- **Task objective**
Match the string "yangpuensis" against each line below, and copy every line that matches.

- **Excerpted data**

*** Block opens ***

Valine, leucine, and isoleucine metabolism in Micromonospora yangpuensis DSM 45577
Subsystem of EMBL GEMs Micromonospora yangpuensis DSM 45577, a genome-scale metabolic model of Micromonospora yangpuensis DSM 45577. It holds 20 reactions and 21 genes.
The model file names no subsystems; reactions are grouped by the subsystem or pathway that their identifiers have in BiGG, VMH, KEGG or MetaCyc.

1. 3-hydroxyisobutyryl-CoA hydrolase, EC 3.1.2.4
   H2O + (S)-3-Hydroxyisobutyryl-CoA → CoA + H+ + 3-Hydroxy-2-methylpropanoate  (cytosol)

2. 3-hydroxyisobutyrate dehydrogenase, EC 1.1.1.35
   NAD+ + 3-Hydroxy-2-methylpropanoate → H+ + NADH + (S)-Methylmalonate semialdehyde  (cytosol)

3. Acetolactate synthase, EC 2.2.1.6
   H+ + 2 Pyruvate → (S)-2-Acetolactate + CO2  (cytosol)
   Genes: (WP_091434966.1 and WP_091435440.1) or (WP_091435390.1 and WP_091435440.1) or (WP_091435439.1 and WP_091435440.1)

4. Acyl CoA dehydrogenase  isobutyryl CoA, EC 1.3.99.2
   O2 + 2 Isobutyryl-CoA → 2 H2O + 2 2-Methylprop-2-enoyl-CoA  (cytosol)
   Genes: WP_091432667.1 or WP_091444987.1

5. Dihydroxy-acid dehydratase (2,3-dihydroxy-3-methylbutanoate), EC 4.2.1.9
   (R)-2,3-Dihydroxy-3-methylbutanoate → 3-Methyl-2-oxobutanoate + H2O  (cytosol)
   Genes: WP_091435438.1

6. 2-isopropylmalate synthase, EC 2.3.3.13
   3-Methyl-2-oxobutanoate + Acetyl-CoA + H2O → 3-Carboxy-3-hydroxy-4-methylpentanoate + CoA + H+  (cytosol)
   Genes: WP_091435447.1 or WP_091445246.1

7. 2-isopropylmalate hydratase, EC 4.2.1.33
   2-Isopropylmaleate + H2O ⇌ 3-Carboxy-3-hydroxy-4-methylpentanoate  (cytosol)
   Genes: (WP_091435458.1 and WP_091435459.1) or (WP_091439864.1 and WP_091439868.1)

8. Valine dehydrogenase, EC 1.4.1.23, 1.4.1.9
   H2O + NAD+ + L-Valine ⇌ 3-Methyl-2-oxobutanoate + H+ + NADH + Ammonium  (cytosol)
   Genes: WP_091433058.1

9. Valine transaminase, EC 2.6.1.6
   2-Oxoglutarate + L-Valine ⇌ 3-Methyl-2-oxobutanoate + L-Glutamate  (cytosol)
   Genes: WP_091435446.1 or WP_091442057.1 or WP_091447695.1

10. Isoleucine transaminase, EC 2.6.1.42
   2-Oxoglutarate + L-Isoleucine ⇌ (S)-3-Methyl-2-oxopentanoate + L-Glutamate  (cytosol)
   Genes: WP_091435446.1 or WP_091442057.1

11. Leucine transaminase, EC 2.6.1.67
   2-Oxoglutarate + L-Leucine ⇌ 4-Methyl-2-oxopentanoate + L-Glutamate  (cytosol)
   Genes: WP_091435446.1 or WP_091447695.1

12. Leucine transaminase (irreversible), EC 2.6.1.67
   4-Methyl-2-oxopentanoate + L-Glutamate → 2-Oxoglutarate + L-Leucine  (cytosol)
   Genes: WP_091442057.1

13. L leucine dehydrogenase, EC 1.4.1.9
   H2O + L-Leucine + NAD+ ⇌ 4-Methyl-2-oxopentanoate + H+ + NADH + Ammonium  (cytosol)
   Genes: WP_091433058.1

14. 3-isopropylmalate dehydrogenase, EC 1.1.1.85
   3-Carboxy-2-hydroxy-4-methylpentanoate + NAD+ → 3-Carboxy-4-methyl-2-oxopentanoate + H+ + NADH  (cytosol)
   Genes: WP_091435445.1

15. 2-Oxo-4-methyl-3-carboxypentanoate decarboxylation, EC 1.1.1.85
   3-Carboxy-4-methyl-2-oxopentanoate + H+ → 4-Methyl-2-oxopentanoate + CO2  (cytosol)
   Genes: spontaneous

16. 3-isopropylmalate dehydratase, EC 4.2.1.33
   3-Carboxy-2-hydroxy-4-methylpentanoate ⇌ 2-Isopropylmaleate + H2O  (cytosol)
   Genes: (WP_091435458.1 and WP_091435459.1) or (WP_091439864.1 and WP_091439868.1)

17. L-threonine deaminase, EC 4.3.1.19
   L-Threonine → 2-Oxobutanoate + Ammonium  (cytosol)
   Genes: WP_091433242.1 or WP_091445987.1

18. 2-aceto-2-hydroxybutanoate synthase, EC 2.2.1.6
   2-Oxobutanoate + H+ + Pyruvate → (S)-2-Aceto-2-hydroxybutanoate + CO2  (cytosol)

19. Ketol-acid reductoisomerase (2-Acetolactate), EC 1.1.1.86
   (S)-2-Aceto-2-hydroxybutanoate + H+ + NADPH ⇌ (R)-2,3-Dihydroxy-3-methylpentanoate + NADP+  (cytosol)
   Genes: WP_091435441.1

20. Dihydroxy-acid dehydratase (2,3-dihydroxy-3-methylpentanoate), EC 4.2.1.9
   (R)-2,3-Dihydroxy-3-methylpentanoate → (S)-3-Methyl-2-oxopentanoate + H2O  (cytosol)
   Genes: WP_091435438.1
A6ICA0
Organism: Rattus norvegicus (translated from human by orthology)
Identifier: A6ICA0

Regulation collected from pathway and interaction resources:
- Trim28 (Transcription intermediary factor 1-beta) regulates transcription of A6ICA0 [PAZAR; PMID 17542650]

*** Block closes ***

- **Result**
Valine, leucine, and isoleucine metabolism in Micromonospora yangpuensis DSM 45577
Subsystem of EMBL GEMs Micromonospora yangpuensis DSM 45577, a genome-scale metabolic model of Micromonospora yangpuensis DSM 45577. It holds 20 reactions and 21 genes.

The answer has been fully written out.